= Beginning of Section =

A KEGG organism pathway
Organism: Desulfosarcina ovata subsp. sediminis (Prokaryotes > Bacteria > Thermodesulfobacteriota > Desulfosarcina)

[Reaction sequence 1]
(1) Acetyl-CoA <=> Malonyl-CoA. Reaction R00742. No gene of this genome is placed on this step.
(2) Malonyl-CoA => Malonyl-[acyl-carrier protein]. Malonyl-CoA + Acyl-carrier protein <=> CoA + Malonyl-[acyl-carrier protein] (R01626, EC 2.3.1.39). Catalysed by [acyl-carrier-protein] S-malonyltransferase: fabD (DSCO28_43210).
(3) From the substrate of step 1: Acetyl-CoA => Acetyl-[acyl-carrier protein]. Reaction R01624. No gene of this genome is placed on this step.
(4) Acetyl-[acyl-carrier protein] + Malonyl-[acyl-carrier protein] => Acetoacetyl-[acp]. Acetyl-[acyl-carrier protein] + Malonyl-[acyl-carrier protein] <=> Acetoacetyl-[acp] + CO2 + Acyl-carrier protein (R04355, EC 2.3.1.179, 2.3.1.41). Catalysed by 3-oxoacyl-[acyl-carrier-protein] synthase I: DSCO28_21730; 3-oxoacyl-[acyl-carrier-protein] synthase II: fabF_1 (DSCO28_21790), DSCO28_21800, fabF-2 (DSCO28_49910), fabF_2 (DSCO28_69190).
* Alternative to steps 3-4: Acetyl-CoA + Malonyl-[acyl-carrier protein] => Acetoacetyl-[acp]. Acetyl-CoA + Malonyl-[acyl-carrier protein] <=> Acetoacetyl-[acp] + CoA + CO2 (R10707, EC 2.3.1.180). Catalysed by 3-oxoacyl-[acyl-carrier-protein] synthase III: fabH1 (DSCO28_58560).

[Further reactions]
* Acetoacetyl-[acp] <=> (3R)-3-Hydroxybutanoyl-[acyl-carrier protein]. (3R)-3-Hydroxybutanoyl-[acyl-carrier protein] + NADP+ <=> Acetoacetyl-[acp] + NADPH + H+ (R04533, EC 1.1.1.100). Catalysed by 3-oxoacyl-[acyl-carrier protein] reductase: DSCO28_15590, fabG_4 (DSCO28_16700), fabG_5 (DSCO28_21700), DSCO28_49930, fabG_7 (DSCO28_67870).
* (3R)-3-Hydroxybutanoyl-[acyl-carrier protein] <=> But-2-enoyl-[acyl-carrier protein]. (3R)-3-Hydroxybutanoyl-[acyl-carrier protein] <=> But-2-enoyl-[acyl-carrier protein] + H2O (R04428, EC 4.2.1.59). Catalysed by 3-hydroxyacyl-[acyl-carrier-protein] dehydratase: fabZ (DSCO28_19520), DSCO28_21750.
* Butyryl-[acp] + Malonyl-[acyl-carrier protein] => 3-Oxohexanoyl-[acp]. Butyryl-[acp] + Malonyl-[acyl-carrier protein] <=> 3-Oxohexanoyl-[acp] + CO2 + Acyl-carrier protein (R04952, EC 2.3.1.179, 2.3.1.41). Catalysed by 3-oxoacyl-[acyl-carrier-protein] synthase I: DSCO28_21730; 3-oxoacyl-[acyl-carrier-protein] synthase II: fabF_1, DSCO28_21800, fabF-2, fabF_2.
* 3-Oxohexanoyl-[acp] <=> (3R)-3-Hydroxyhexanoyl-[acyl-carrier protein]. (3R)-3-Hydroxyhexanoyl-[acyl-carrier protein] + NADP+ <=> 3-Oxohexanoyl-[acp] + NADPH + H+ (R04953, EC 1.1.1.100). Catalysed by 3-oxoacyl-[acyl-carrier protein] reductase: DSCO28_15590, fabG_4, fabG_5, DSCO28_49930, fabG_7.
* (3R)-3-Hydroxyhexanoyl-[acyl-carrier protein] <=> trans-Hex-2-enoyl-[acp]. (3R)-3-Hydroxyhexanoyl-[acyl-carrier protein] <=> trans-Hex-2-enoyl-[acp] + H2O (R04954, EC 4.2.1.59). Catalysed by 3-hydroxyacyl-[acyl-carrier-protein] dehydratase: fabZ, DSCO28_21750.
* Hexanoyl-[acp] + Malonyl-[acyl-carrier protein] => 3-Oxooctanoyl-[acp]. Hexanoyl-[acp] + Malonyl-[acyl-carrier protein] <=> 3-Oxooctanoyl-[acp] + CO2 + Acyl-carrier protein (R04957, EC 2.3.1.179, 2.3.1.41). Catalysed by 3-oxoacyl-[acyl-carrier-protein] synthase I: DSCO28_21730; 3-oxoacyl-[acyl-carrier-protein] synthase II: fabF_1, DSCO28_21800, fabF-2, fabF_2.
* 3-Oxooctanoyl-[acp] <=> (3R)-3-Hydroxyoctanoyl-[acyl-carrier protein]. (3R)-3-Hydroxyoctanoyl-[acyl-carrier protein] + NADP+ <=> 3-Oxooctanoyl-[acp] + NADPH + H+ (R04536, EC 1.1.1.100). Catalysed by 3-oxoacyl-[acyl-carrier protein] reductase: DSCO28_15590, fabG_4, fabG_5, DSCO28_49930, fabG_7.
* (3R)-3-Hydroxyoctanoyl-[acyl-carrier protein] <=> trans-Oct-2-enoyl-[acp]. (3R)-3-Hydroxyoctanoyl-[acyl-carrier protein] <=> trans-Oct-2-enoyl-[acp] + H2O (R04537, EC 4.2.1.59). Catalysed by 3-hydroxyacyl-[acyl-carrier-protein] dehydratase: fabZ, DSCO28_21750.
* Octanoyl-[acp] + Malonyl-[acyl-carrier protein] => 3-Oxodecanoyl-[acp]. Octanoyl-[acp] + Malonyl-[acyl-carrier protein] <=> 3-Oxodecanoyl-[acp] + CO2 + Acyl-carrier protein (R04960, EC 2.3.1.179, 2.3.1.41). Catalysed by 3-oxoacyl-[acyl-carrier-protein] synthase I: DSCO28_21730; 3-oxoacyl-[acyl-carrier-protein] synthase II: fabF_1, DSCO28_21800, fabF-2, fabF_2.
* 3-Oxodecanoyl-[acp] <=> (3R)-3-Hydroxydecanoyl-[acyl-carrier protein]. (3R)-3-Hydroxydecanoyl-[acyl-carrier protein] + NADP+ <=> 3-Oxodecanoyl-[acp] + NADPH (R04534, EC 1.1.1.100). Catalysed by 3-oxoacyl-[acyl-carrier protein] reductase: DSCO28_15590, fabG_4, fabG_5, DSCO28_49930, fabG_7.
* (3R)-3-Hydroxydecanoyl-[acyl-carrier protein] <=> trans-Dec-2-enoyl-[acp]. (3R)-3-Hydroxydecanoyl-[acyl-carrier protein] <=> trans-Dec-2-enoyl-[acp] + H2O (R04535, EC 4.2.1.59). Catalysed by 3-hydroxyacyl-[acyl-carrier-protein] dehydratase: fabZ, DSCO28_21750.
* Decanoyl-[acp] + Malonyl-[acyl-carrier protein] => 3-Oxododecanoyl-[acp]. Decanoyl-[acp] + Malonyl-[acyl-carrier protein] <=> 3-Oxododecanoyl-[acp] + CO2 + Acyl-carrier protein (R04963, EC 2.3.1.179, 2.3.1.41). Catalysed by 3-oxoacyl-[acyl-carrier-protein] synthase I: DSCO28_21730; 3-oxoacyl-[acyl-carrier-protein] synthase II: fabF_1, DSCO28_21800, fabF-2, fabF_2.
* 3-Oxododecanoyl-[acp] <=> (3R)-3-Hydroxydodecanoyl-[acyl-carrier protein]. (3R)-3-Hydroxydodecanoyl-[acyl-carrier protein] + NADP+ <=> 3-Oxododecanoyl-[acp] + NADPH + H+ (R04964, EC 1.1.1.100). Catalysed by 3-oxoacyl-[acyl-carrier protein] reductase: DSCO28_15590, fabG_4, fabG_5, DSCO28_49930, fabG_7.
* (3R)-3-Hydroxydodecanoyl-[acyl-carrier protein] <=> trans-Dodec-2-enoyl-[acp]. (3R)-3-Hydroxydodecanoyl-[acyl-carrier protein] <=> trans-Dodec-2-enoyl-[acp] + H2O (R04965, EC 4.2.1.59). Catalysed by 3-hydroxyacyl-[acyl-carrier-protein] dehydratase: fabZ, DSCO28_21750.
* Dodecanoyl-[acyl-carrier protein] + Malonyl-[acyl-carrier protein] => 3-Oxotetradecanoyl-[acp]. Dodecanoyl-[acyl-carrier protein] + Malonyl-[acyl-carrier protein] <=> 3-Oxotetradecanoyl-[acp] + CO2 + Acyl-carrier protein (R04726, EC 2.3.1.179, 2.3.1.41). Catalysed by 3-oxoacyl-[acyl-carrier-protein] synthase I: DSCO28_21730; 3-oxoacyl-[acyl-carrier-protein] synthase II: fabF_1, DSCO28_21800, fabF-2, fabF_2.
* 3-Oxotetradecanoyl-[acp] <=> (3R)-3-Hydroxytetradecanoyl-[acyl-carrier protein]. (3R)-3-Hydroxytetradecanoyl-[acyl-carrier protein] + NADP+ <=> 3-Oxotetradecanoyl-[acp] + NADPH + H+ (R04566, EC 1.1.1.100). Catalysed by 3-oxoacyl-[acyl-carrier protein] reductase: DSCO28_15590, fabG_4, fabG_5, DSCO28_49930, fabG_7.
* (3R)-3-Hydroxytetradecanoyl-[acyl-carrier protein] <=> trans-Tetradec-2-enoyl-[acp]. (3R)-3-Hydroxytetradecanoyl-[acyl-carrier protein] <=> trans-Tetradec-2-enoyl-[acp] + H2O (R04568, EC 4.2.1.59). Catalysed by 3-hydroxyacyl-[acyl-carrier-protein] dehydratase: fabZ, DSCO28_21750.
* Tetradecanoyl-[acp] + Malonyl-[acyl-carrier protein] => 3-Oxohexadecanoyl-[acp]. Tetradecanoyl-[acp] + Malonyl-[acyl-carrier protein] <=> 3-Oxohexadecanoyl-[acp] + CO2 + Acyl-carrier protein (R04968, EC 2.3.1.179, 2.3.1.41). Catalysed by 3-oxoacyl-[acyl-carrier-protein] synthase I: DSCO28_21730; 3-oxoacyl-[acyl-carrier-protein] synthase II: fabF_1, DSCO28_21800, fabF-2, fabF_2.
* 3-Oxohexadecanoyl-[acp] <=> (3R)-3-Hydroxypalmitoyl-[acyl-carrier protein]. (3R)-3-Hydroxypalmitoyl-[acyl-carrier protein] + NADP+ <=> 3-Oxohexadecanoyl-[acp] + NADPH + H+ (R04543, EC 1.1.1.100). Catalysed by 3-oxoacyl-[acyl-carrier protein] reductase: DSCO28_15590, fabG_4, fabG_5, DSCO28_49930, fabG_7.
* (3R)-3-Hydroxypalmitoyl-[acyl-carrier protein] <=> trans-Hexadec-2-enoyl-[acp]. (3R)-3-Hydroxypalmitoyl-[acyl-carrier protein] <=> trans-Hexadec-2-enoyl-[acp] + H2O (R04544, EC 4.2.1.59). Catalysed by 3-hydroxyacyl-[acyl-carrier-protein] dehydratase: fabZ, DSCO28_21750.
* Hexadecanoic acid => Palmitoyl-CoA. ATP + Hexadecanoic acid + CoA <=> AMP + Palmitoyl-CoA + Diphosphate (R01280, EC 6.2.1.3). Catalysed by long-chain-fatty-acid---CoA ligase: DSCO28_17740, DSCO28_17950, lcfB (DSCO28_19120), DSCO28_32190, DSCO28_48300, DSCO28_67700, DSCO28_67710, DSCO28_71490.
* Acyl-[acyl-carrier protein] + Malonyl-[acyl-carrier protein] => 3-Oxoacyl-[acyl-carrier protein]. Acyl-[acyl-carrier protein] + Malonyl-[acyl-carrier protein] <=> 3-Oxoacyl-[acyl-carrier protein] + CO2 + Acyl-carrier protein (R02768, EC 2.3.1.179, 2.3.1.41). Catalysed by 3-oxoacyl-[acyl-carrier-protein] synthase I: DSCO28_21730; 3-oxoacyl-[acyl-carrier-protein] synthase II: fabF_1, DSCO28_21800, fabF-2, fabF_2.
* 3-Oxoacyl-[acyl-carrier protein] <=> (3R)-3-Hydroxyacyl-[acyl-carrier protein]. (3R)-3-Hydroxyacyl-[acyl-carrier protein] + NADP+ <=> 3-Oxoacyl-[acyl-carrier protein] + NADPH + H+ (R02767, EC 1.1.1.100). Catalysed by 3-oxoacyl-[acyl-carrier protein] reductase: DSCO28_15590, fabG_4, fabG_5, DSCO28_49930, fabG_7.
* (3R)-3-Hydroxyacyl-[acyl-carrier protein] <=> trans-2,3-Dehydroacyl-[acyl-carrier protein]. (3R)-3-Hydroxyacyl-[acyl-carrier protein] <=> trans-2,3-Dehydroacyl-[acyl-carrier protein] + H2O (R10208, EC 4.2.1.59). Catalysed by 3-hydroxyacyl-[acyl-carrier-protein] dehydratase: fabZ, DSCO28_21750.
* Hexadecanoyl-[acp] + Malonyl-[acyl-carrier protein] => 3-Oxostearoyl-[acp]. Hexadecanoyl-[acp] + Malonyl-[acyl-carrier protein] <=> 3-Oxostearoyl-[acp] + Acyl-carrier protein + CO2 (R07762, EC 2.3.1.179, 2.3.1.41). Catalysed by 3-oxoacyl-[acyl-carrier-protein] synthase I: DSCO28_21730; 3-oxoacyl-[acyl-carrier-protein] synthase II: fabF_1, DSCO28_21800, fabF-2, fabF_2.
* 3-Oxostearoyl-[acp] <=> (3R)-3-Hydroxyoctadecanoyl-[acyl-carrier protein]. 3-Oxostearoyl-[acp] + NADPH + H+ <=> (3R)-3-Hydroxyoctadecanoyl-[acyl-carrier protein] + NADP+ (R07763, EC 1.1.1.100). Catalysed by 3-oxoacyl-[acyl-carrier protein] reductase: DSCO28_15590, fabG_4, fabG_5, DSCO28_49930, fabG_7.
* (3R)-3-Hydroxyoctadecanoyl-[acyl-carrier protein] <=> (2E)-Octadecenoyl-[acp]. (3R)-3-Hydroxyoctadecanoyl-[acyl-carrier protein] <=> (2E)-Octadecenoyl-[acp] + H2O (R07764, EC 2.3.1.-, 4.2.1.-). Catalysed by 3-hydroxyacyl-[acyl-carrier-protein] dehydratase: fabZ, DSCO28_21750.
* Long-chain fatty acid => Long-chain acyl-CoA. ATP + Long-chain fatty acid + CoA <=> AMP + Diphosphate + Long-chain acyl-CoA (R00390, EC 6.2.1.3). Catalysed by long-chain-fatty-acid---CoA ligase: DSCO28_17740, DSCO28_17950, lcfB, DSCO28_32190, DSCO28_48300, DSCO28_67700, DSCO28_67710, DSCO28_71490.

[Other genes on the map]
* DSCO28_21720: acyl carrier protein [K02078]
* DSCO28_21760: hypothetical protein [K02078]
* DSCO28_48820: acyl carrier protein [K02078]
* acpP (DSCO28_49920): acyl carrier protein [K02078]
* DSCO28_69200: hypothetical protein [K02078]

Name of this pathway: Fatty acid biosynthesis - Desulfosarcina ovata subsp. sediminis
KEGG pathway dov00061
Class: Metabolism > Lipid metabolism

[Modules complete in this genome]
* beta-Oxidation, acyl-CoA synthesis (M00086)
Protein homeostasis > proteolysis > serine-type peptidase activities > mitochondrion Clp-type protease complex
Sequoiadendron giganteum, MapMan bin assignment (PLAZA 5.0)

Identifier: 19.4.2.8
Parent terms: is a Protein homeostasis > proteolysis > serine-type peptidase activities
Child terms with annotated genes: Protein homeostasis > proteolysis > serine-type peptidase activities > mitochondrion Clp-type protease complex > chaperone component ClpX (2)

Protein homeostasis > proteolysis > serine-type peptidase activities > mitochondrion Clp-type protease complex > chaperone component ClpX (2):
SEGI_03695, SEGI_07716
A KEGG organism pathway
Organism: Mycobacterium vicinigordonae (Prokaryotes > Bacteria > Actinomycetota > Mycobacterium)

Reactions:
L-Tyrosine => L-Tyrosyl-tRNA(Tyr). ATP + L-Tyrosine + tRNA(Tyr) <=> AMP + Diphosphate + L-Tyrosyl-tRNA(Tyr) (R02918, EC 6.1.1.1). Catalysed by tyrosyl-tRNA synthetase: H0P51_13420.
L-Alanine => L-Alanyl-tRNA. ATP + L-Alanine + tRNA(Ala) <=> AMP + Diphosphate + L-Alanyl-tRNA (R03038, EC 6.1.1.7). Catalysed by alanyl-tRNA synthetase: alaS (H0P51_11755).
L-Arginine => L-Arginyl-tRNA(Arg). ATP + L-Arginine + tRNA(Arg) <=> AMP + Diphosphate + L-Arginyl-tRNA(Arg) (R03646, EC 6.1.1.19). Catalysed by arginyl-tRNA synthetase: H0P51_20510.
L-Asparaginyl-tRNA(Asn) => L-Aspartyl-tRNA(Asn). L-Asparaginyl-tRNA(Asn) + L-Glutamate + Orthophosphate + ADP <=> L-Aspartyl-tRNA(Asn) + L-Glutamine + ATP + H2O (R04212, EC 6.3.5.6). Catalysed by aspartyl-tRNA(Asn)/glutamyl-tRNA(Gln) amidotransferase subunit A: gatA (H0P51_09315); aspartyl-tRNA(Asn)/glutamyl-tRNA(Gln) amidotransferase subunit B: gatB (H0P51_09330); aspartyl-tRNA(Asn)/glutamyl-tRNA(Gln) amidotransferase subunit C: gatC (H0P51_09310).
L-Cysteine => L-Cysteinyl-tRNA(Cys). ATP + L-Cysteine + tRNA(Cys) <=> AMP + Diphosphate + L-Cysteinyl-tRNA(Cys) (R03650, EC 6.1.1.16). Catalysed by cysteinyl-tRNA synthetase: H0P51_25940.
Glutaminyl-tRNA => L-Glutamyl-tRNA(Gln). Glutaminyl-tRNA + L-Glutamate + Orthophosphate + ADP <=> L-Glutamyl-tRNA(Gln) + L-Glutamine + ATP + H2O (R03905, EC 6.3.5.7). Catalysed by aspartyl-tRNA(Asn)/glutamyl-tRNA(Gln) amidotransferase subunit A: gatA; aspartyl-tRNA(Asn)/glutamyl-tRNA(Gln) amidotransferase subunit B: gatB; aspartyl-tRNA(Asn)/glutamyl-tRNA(Gln) amidotransferase subunit C: gatC.
Glycine => Glycyl-tRNA(Gly). ATP + Glycine + tRNA(Gly) <=> AMP + Diphosphate + Glycyl-tRNA(Gly) (R03654, EC 6.1.1.14). Catalysed by glycyl-tRNA synthetase: H0P51_18500.
L-Histidine => L-Histidyl-tRNA(His). ATP + L-Histidine + tRNA(His) <=> AMP + Diphosphate + L-Histidyl-tRNA(His) (R03655, EC 6.1.1.21). Catalysed by histidyl-tRNA synthetase: H0P51_11640.
L-Isoleucine => L-Isoleucyl-tRNA(Ile). ATP + L-Isoleucine + tRNA(Ile) <=> AMP + Diphosphate + L-Isoleucyl-tRNA(Ile) (R03656, EC 6.1.1.5). Catalysed by isoleucyl-tRNA synthetase: H0P51_12645.
L-Leucine => L-Leucyl-tRNA. ATP + L-Leucine + tRNA(Leu) <=> AMP + Diphosphate + L-Leucyl-tRNA (R03657, EC 6.1.1.4). Catalysed by leucyl-tRNA synthetase: H0P51_00270.
L-Lysine => L-Lysyl-tRNA. ATP + L-Lysine + tRNA(Lys) <=> AMP + Diphosphate + L-Lysyl-tRNA (R03658, EC 6.1.1.6). Catalysed by lysyl-tRNA synthetase, class II: lysX (H0P51_13255), lysS (H0P51_26030).
L-Methionine => L-Methionyl-tRNA. ATP + L-Methionine + tRNA(Met) <=> AMP + Diphosphate + L-Methionyl-tRNA (R03659, EC 6.1.1.10). Catalysed by methionyl-tRNA synthetase: H0P51_22915.
L-Methionyl-tRNA + 10-Formyltetrahydrofolate <=> Tetrahydrofolate + N-Formylmethionyl-tRNA (R03940, EC 2.1.2.9). Catalysed by methionyl-tRNA formyltransferase: H0P51_12040, H0P51_18635.
L-Phenylalanine => L-Phenylalanyl-tRNA(Phe). ATP + L-Phenylalanine + tRNA(Phe) <=> AMP + Diphosphate + L-Phenylalanyl-tRNA(Phe) (R03660, EC 6.1.1.20). Catalysed by phenylalanyl-tRNA synthetase alpha chain: pheS (H0P51_13295); phenylalanyl-tRNA synthetase beta chain: H0P51_13300.
L-Proline => L-Prolyl-tRNA(Pro). ATP + L-Proline + tRNA(Pro) <=> AMP + Diphosphate + L-Prolyl-tRNA(Pro) (R03661, EC 6.1.1.15). Catalysed by prolyl-tRNA synthetase: H0P51_10530.
L-Serine => L-Seryl-tRNA(Ser). ATP + L-Serine + tRNA(Ser) <=> AMP + Diphosphate + L-Seryl-tRNA(Ser) (R03662, EC 6.1.1.11). Catalysed by seryl-tRNA synthetase: serS (H0P51_27575).
L-Threonine => L-Threonyl-tRNA(Thr). ATP + L-Threonine + tRNA(Thr) <=> AMP + Diphosphate + L-Threonyl-tRNA(Thr) (R03663, EC 6.1.1.3). Catalysed by threonyl-tRNA synthetase: H0P51_11455.
L-Tryptophan => L-Tryptophanyl-tRNA(Trp). ATP + L-Tryptophan + tRNA(Trp) <=> AMP + Diphosphate + L-Tryptophanyl-tRNA(Trp) (R03664, EC 6.1.1.2). Catalysed by tryptophanyl-tRNA synthetase: trpS (H0P51_05900).
L-Valine => L-Valyl-tRNA(Val). ATP + L-Valine + tRNA(Val) <=> AMP + Diphosphate + L-Valyl-tRNA(Val) (R03665, EC 6.1.1.9). Catalysed by valyl-tRNA synthetase: H0P51_19080.
L-Aspartate => L-Aspartyl-tRNA(Asp). tRNA(Asp) + L-Aspartate + ATP <=> L-Aspartyl-tRNA(Asp) + Diphosphate + AMP (R05577, EC 6.1.1.12). Catalysed by aspartyl-tRNA synthetase: aspS (H0P51_11695).
L-Glutamate => L-Glutamyl-tRNA(Glu). tRNA(Glu) + L-Glutamate + ATP <=> L-Glutamyl-tRNA(Glu) + Diphosphate + AMP (R05578, EC 6.1.1.17). Catalysed by glutamyl-tRNA synthetase: H0P51_09445.
L-Serine => L-Seryl-tRNA(Sec). ATP + L-Serine + tRNA(Sec) <=> AMP + Diphosphate + L-Seryl-tRNA(Sec) (R08218, EC 6.1.1.11). Catalysed by seryl-tRNA synthetase: serS.
L-Seryl-tRNA(Sec) => L-Selenocysteinyl-tRNA(Sec). L-Seryl-tRNA(Sec) + Selenophosphoric acid <=> L-Selenocysteinyl-tRNA(Sec) + Orthophosphate (R08219, EC 2.9.1.1). Catalysed by L-seryl-tRNA(Ser) seleniumtransferase: H0P51_01040.

Other genes on the map:
H0P51_00045: tRNA-Ala [K14218]
H0P51_08035: tRNA-Ala [K14218]
H0P51_23110: tRNA-Ala [K14218]
H0P51_19265: tRNA-Arg [K14219]
H0P51_20515: tRNA-Arg [K14219]
H0P51_23570: tRNA-Arg [K14219]
H0P51_27225: tRNA-Arg [K14219]
H0P51_18420: tRNA-Asn [K14220]
H0P51_24760: tRNA-Asp [K14221]
H0P51_11270: tRNA-Cys [K14222]
H0P51_09450: tRNA-Gln [K14223]
H0P51_22835: tRNA-Gln [K14223]
H0P51_09455: tRNA-Glu [K14224]
H0P51_24765: tRNA-Glu [K14224]
H0P51_03235: tRNA-Gly [K14225]
H0P51_11275: tRNA-Gly [K14225]
H0P51_19150: tRNA-Gly [K14225]
H0P51_19410: tRNA-His [K14226]
H0P51_00040: tRNA-Ile [K14227]
H0P51_00130: tRNA-Leu [K14228]
H0P51_13120: tRNA-Leu [K14228]
H0P51_16685: tRNA-Leu [K14228]
H0P51_20230: tRNA-Leu [K14228]
H0P51_22720: tRNA-Leu [K14228]
H0P51_19480: tRNA-Lys [K14229]
H0P51_24770: tRNA-Lys [K14229]
H0P51_04815: tRNA-Met [K14230]
H0P51_06825: tRNA-Met [K14230]
H0P51_18140: tRNA-Ile [K14230]
H0P51_24755: tRNA-Phe [K14231]
H0P51_13520: tRNA-Pro [K14232]
H0P51_19145: tRNA-Pro [K14232]
H0P51_26410: tRNA-Pro [K14232]
H0P51_26790: tRNA-Ser [K14233]
H0P51_27095: tRNA-Ser [K14233]
H0P51_27230: tRNA-Ser [K14233]
H0P51_27270: tRNA-Ser [K14233]
H0P51_04810: tRNA-Thr [K14234]
H0P51_25210: tRNA-Thr [K14234]
H0P51_26195: tRNA-Thr [K14234]
H0P51_04840: tRNA-Trp [K14235]
H0P51_04575: tRNA-Tyr [K14236]
H0P51_11265: tRNA-Val [K14237]
H0P51_11280: tRNA-Val [K14237]
H0P51_17320: tRNA-Val [K14237]
H0P51_01035: tRNA-Sec [K14238]

Name of this pathway: Aminoacyl-tRNA biosynthesis - Mycobacterium vicinigordonae
KEGG pathway mgor00970
Class: Genetic Information Processing > Translation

= End of Section =

Please give back, exactly as it stands above, the stretch from the line with "(4) Acetyl-[acyl-carrier protein]" through the line with "DSCO28_49930, fabG_7 (DSCO28_67870).", and no line outside it.

**Output of the exercise:**
(4) Acetyl-[acyl-carrier protein] + Malonyl-[acyl-carrier protein] => Acetoacetyl-[acp]. Acetyl-[acyl-carrier protein] + Malonyl-[acyl-carrier protein] <=> Acetoacetyl-[acp] + CO2 + Acyl-carrier protein (R04355, EC 2.3.1.179, 2.3.1.41). Catalysed by 3-oxoacyl-[acyl-carrier-protein] synthase I: DSCO28_21730; 3-oxoacyl-[acyl-carrier-protein] synthase II: fabF_1 (DSCO28_21790), DSCO28_21800, fabF-2 (DSCO28_49910), fabF_2 (DSCO28_69190).
* Alternative to steps 3-4: Acetyl-CoA + Malonyl-[acyl-carrier protein] => Acetoacetyl-[acp]. Acetyl-CoA + Malonyl-[acyl-carrier protein] <=> Acetoacetyl-[acp] + CoA + CO2 (R10707, EC 2.3.1.180). Catalysed by 3-oxoacyl-[acyl-carrier-protein] synthase III: fabH1 (DSCO28_58560).

[Further reactions]
* Acetoacetyl-[acp] <=> (3R)-3-Hydroxybutanoyl-[acyl-carrier protein]. (3R)-3-Hydroxybutanoyl-[acyl-carrier protein] + NADP+ <=> Acetoacetyl-[acp] + NADPH + H+ (R04533, EC 1.1.1.100). Catalysed by 3-oxoacyl-[acyl-carrier protein] reductase: DSCO28_15590, fabG_4 (DSCO28_16700), fabG_5 (DSCO28_21700), DSCO28_49930, fabG_7 (DSCO28_67870).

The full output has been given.